A estas alturas ya debíamos haber advertido que la política de prohibir no funciona, bastará con revisar en nuestro entorno cuántos jóvenes usan vapeadores. El hijo de López Obrados quema como si fuera un reto personal contra su padre que, con la mano derecha redactaba la iniciativa para prohibirlos, y con la izquierda quizás se tapaba los ojos para ocultar los vínculos de su círculo cercano con los cárteles mexicanos.
¿Qué pasaría si México intentara poner como punto de partida los datos que la ciencia nos arroja, y centrar la política antidrogas sobre la base de la realidad? Suiza lo hizo en los años 90. En aquellos tiempos enfrentaron una fuerte crisis de salud que, además de un alto consumo de heroína, el uso descuidado de jeringas provocó un alto índice de transmisión de VIH y Hepatitis C, enfermedades que circundan al consumo de sustancias inyectables debido a que las condiciones de violencia e insalubridad en que las usaban, traían consigo consecuencias ajenas a la sustancia en sí. Además los contextos donde se conseguía esa sustancia ilegal eran violentos y, por ello, los homicidios y otros delitos también se dispararon.

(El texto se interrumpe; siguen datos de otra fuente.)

A KEGG organism pathway
Organism: Xanthomonas citri pv. fuscans (Prokaryotes > Bacteria > other Gammaproteobacteria > Xanthomonas)

Reactions
- 3-Dehydrosphinganine => Sphinganine. Sphinganine + NADP+ <=> 3-Dehydrosphinganine + NADPH + H+ (R02978, EC 1.1.1.102). Catalysed by 3-dehydrosphinganine reductase: XFF4834R_chr04320, XFF4834R_chr24850, XFF4834R_chr41810.
- N-Acylsphingosine => Glucosylceramide. UDP-glucose + N-Acylsphingosine <=> UDP + Glucosylceramide (R01497, EC 2.4.1.80). Catalysed by ceramide glucosyltransferase: XFF4834R_chr26050.
- Glucosylceramide => N-Acylsphingosine. Glucosylceramide + H2O <=> D-Glucose + N-Acylsphingosine (R01498, EC 3.2.1.45). Catalysed by glucosylceramidase: XFF4834R_chr33670.
- Lactosylceramide => Glucosylceramide. Lactosylceramide + H2O <=> Glucosylceramide + D-Galactose (R03355, EC 3.2.1.23). Catalysed by beta-galactosidase: lacZ2 (XFF4834R_chr07170), XFF4834R_chr31980, lacZ1 (XFF4834R_chr41230).
- Gangliotriaosylceramide-II3 sulfate => Lactosylceramide sulfate. Gangliotriaosylceramide-II3 sulfate + H2O <=> Lactosylceramide sulfate + N-Acetyl-D-galactosamine (R12963, EC 3.2.1.52). Catalysed by hexosaminidase: XFF4834R_chr15590.
- Globoside => alpha-D-Galactosyl-(1->4)-beta-D-galactosyl-(1->4)-beta-D-glucosyl-(1<->1)-ceramide. alpha-D-Galactosyl-(1->4)-beta-D-galactosyl-(1->4)-beta-D-glucosyl-(1<->1)-ceramide + N-Acetyl-D-galactosamine <=> Globoside + H2O (R04184, EC 3.2.1.52). Catalysed by hexosaminidase: XFF4834R_chr15590.
- N-Acetyl-D-galactosaminyl-(N-acetylneuraminyl)-D-galactosyl-D-glucosylceramide => GM3. N-Acetyl-D-galactosaminyl-(N-acetylneuraminyl)-D-galactosyl-D-glucosylceramide + H2O <=> GM3 + N-Acetyl-D-galactosamine (R04586, EC 3.2.1.52). Catalysed by hexosaminidase: XFF4834R_chr15590.
- GA2 => Lactosylceramide. GA2 + H2O <=> Lactosylceramide + N-Acetyl-D-galactosamine (R03492, EC 3.2.1.52). Catalysed by hexosaminidase: XFF4834R_chr15590.
- D-Glucosylsphingosine => Sphingosine. D-Glucosylsphingosine + H2O <=> D-Glucose + Sphingosine (R13178, EC 3.2.1.45). Catalysed by glucosylceramidase: XFF4834R_chr33670.

The pathway described above: Sphingolipid metabolism - Xanthomonas citri pv. fuscans
KEGG pathway xfu00600
Class: Metabolism > Lipid metabolism
Urea cycle in Photobacterium sp SKA34
Subsystem of AGORA2 Photobacterium sp SKA34, a genome-scale metabolic model of Photobacterium sp SKA34, version 2.01. It holds 4 reactions and 5 genes.
Reactions are grouped by the subsystem they have in other AGORA2 strains.

1. N-acetylglutamate synthase, EC 2.3.1.1
   Acetyl-CoA + L-glutamate → N-acetyl-L-glutamate(2-) + CoA + H+  (cytoplasm)
   Genes: Photobacterium_sp_SKA34__.RAST.CDS.495 or Photobacterium_sp_SKA34__.RAST.CDS.496 or Photobacterium_sp_SKA34__.RAST.CDS.4510

2. N-acetyl-g-glutamyl-phosphate reductase, EC 1.2.1.38
   2-acetamido-5-oxopentanoate + NADP+ + phosphate ⇌ N-acetyl-L-gamma-glutamyl phosphate(3-) + H+ + NADPH  (cytoplasm)
   Genes: Photobacterium_sp_SKA34__.RAST.CDS.4507

3. L-Glutamate 5-Semialdehyde Dehydratase (Spontaneous)
   L-Glutamate 5-semialdehyde → 1-Pyrroline-5-carboxylate + H2O + H+  (cytoplasm)

4. ornithine carbamoyltransferase, EC 2.1.3.3
   Carbamoyl phosphate + Ornithine ⇌ L-citrulline + H+ + phosphate  (cytoplasm)
   Genes: Photobacterium_sp_SKA34__.RAST.CDS.1319
ROS detoxification in Corynebacterium variabile Mu292
Subsystem of AGORA2 Corynebacterium variabile Mu292, a genome-scale metabolic model of Corynebacterium variabile Mu292, version 2.01. It holds 3 reactions and 5 genes.

- 2 H+ + 2 superoxide -> Hydrogen peroxide + O2 in the cytosol. Superoxide Dismutase (EC 1.15.1.1), encoded by CVAR292_RS06485 or CVAR292_RS14160.
- Hydrogen peroxide + Reduced thioredoxin -> 2 H2O + Oxidized thioredoxin in the cytosol. hydrogen peroxide reductase (thioredoxin) (EC 1.11.1.7), encoded by CVAR292_RS05730.
- 2 Hydrogen peroxide -> 2 H2O + O2 in the cytosol. Hydrogen-Peroxide:Hydrogen-Peroxide Oxidoreductase Ec:1.11.1.6, encoded by CVAR292_RS00255 or CVAR292_RS02225.

Genes: CVAR292_RS06485, CVAR292_RS14160, CVAR292_RS05730, CVAR292_RS00255, CVAR292_RS02225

El primer antecedente de lo que iba a adoptar el nombre de Políticas de Reducción de Daños por Consumo de Drogas se ubica a finales de los 80 en Países Bajos, pero su aplicación más destacada la hizo Suiza. Estas medidas gubernamentales buscan reducir los efectos circunstanciales que rodean al consumo de drogas, como la violencia y las infecciones que causaban más muertes que la dependencia misma. Toma conocimiento del nivel de adicción, las dosis de consumo habitual y, algo muy importante, se basa en el entendimiento de que la dependencia a sustancias como la heroína es muy difícil de eliminar. Esto, aunado a un fuerte combate contra el estigma social, permitió enfocar sus esfuerzos en la gestión y control de la adicción.
La campaña promovida, entre otros, por el médico André Seidenberg hace 35 años, no fue un paseo por el parque, pero consiguió que toda una generación de personas adictas a la heroína frenara la propagación de infecciones y los homicidios o las muertes por sobredosis, e inició el tratamiento gratuito donde el gobierno dota de dosis seguras y vigiladas de heroína a personas con adicción grave que se encuentran bajo seguimiento médico.

El propio Seidenberg admitió en una entrevista en 2014 que el programa era aún marginal, que todos esos esfuerzos solo habían llegado aproximadamente al cinco por ciento de las personas adictas, pero hoy las cifras de adicción a la heroína en Suiza están controladas. Por ejemplo, reveló que en aquel país los consumidores de esta sustancia tienen, en promedio, 40 años, lo que significa que se ha conseguido romper la cadena generacional de dependencia. Suiza se ubica entre los 10 países más seguros del mundo. Y en el más reciente reporte del índice de Paz Global (2020), se registraron 46 homicidios en todo el 2019. Da vergüenza envidiar algo así.
¿Qué estamos haciendo distinto? El enfoque de la “estúpida política militar y prohibicionista llamada guerra contra las drogas a la que obligan a la humanidad y a América Latina”.
Amnistía Internacional advirtió en un informe presentado en 2023 que las políticas punitivas contra el consumo de drogas no solo han fracasado en su intento de eliminar las adicciones, sino que además generan vulneraciones graves a derechos humanos y acercan, sobre todo a las infancias, a escenarios violentos. ¿Y si nuestras sociedades fueran capaces de escapar del juicio moral y exigir políticas comprometidas con los resultados científicos?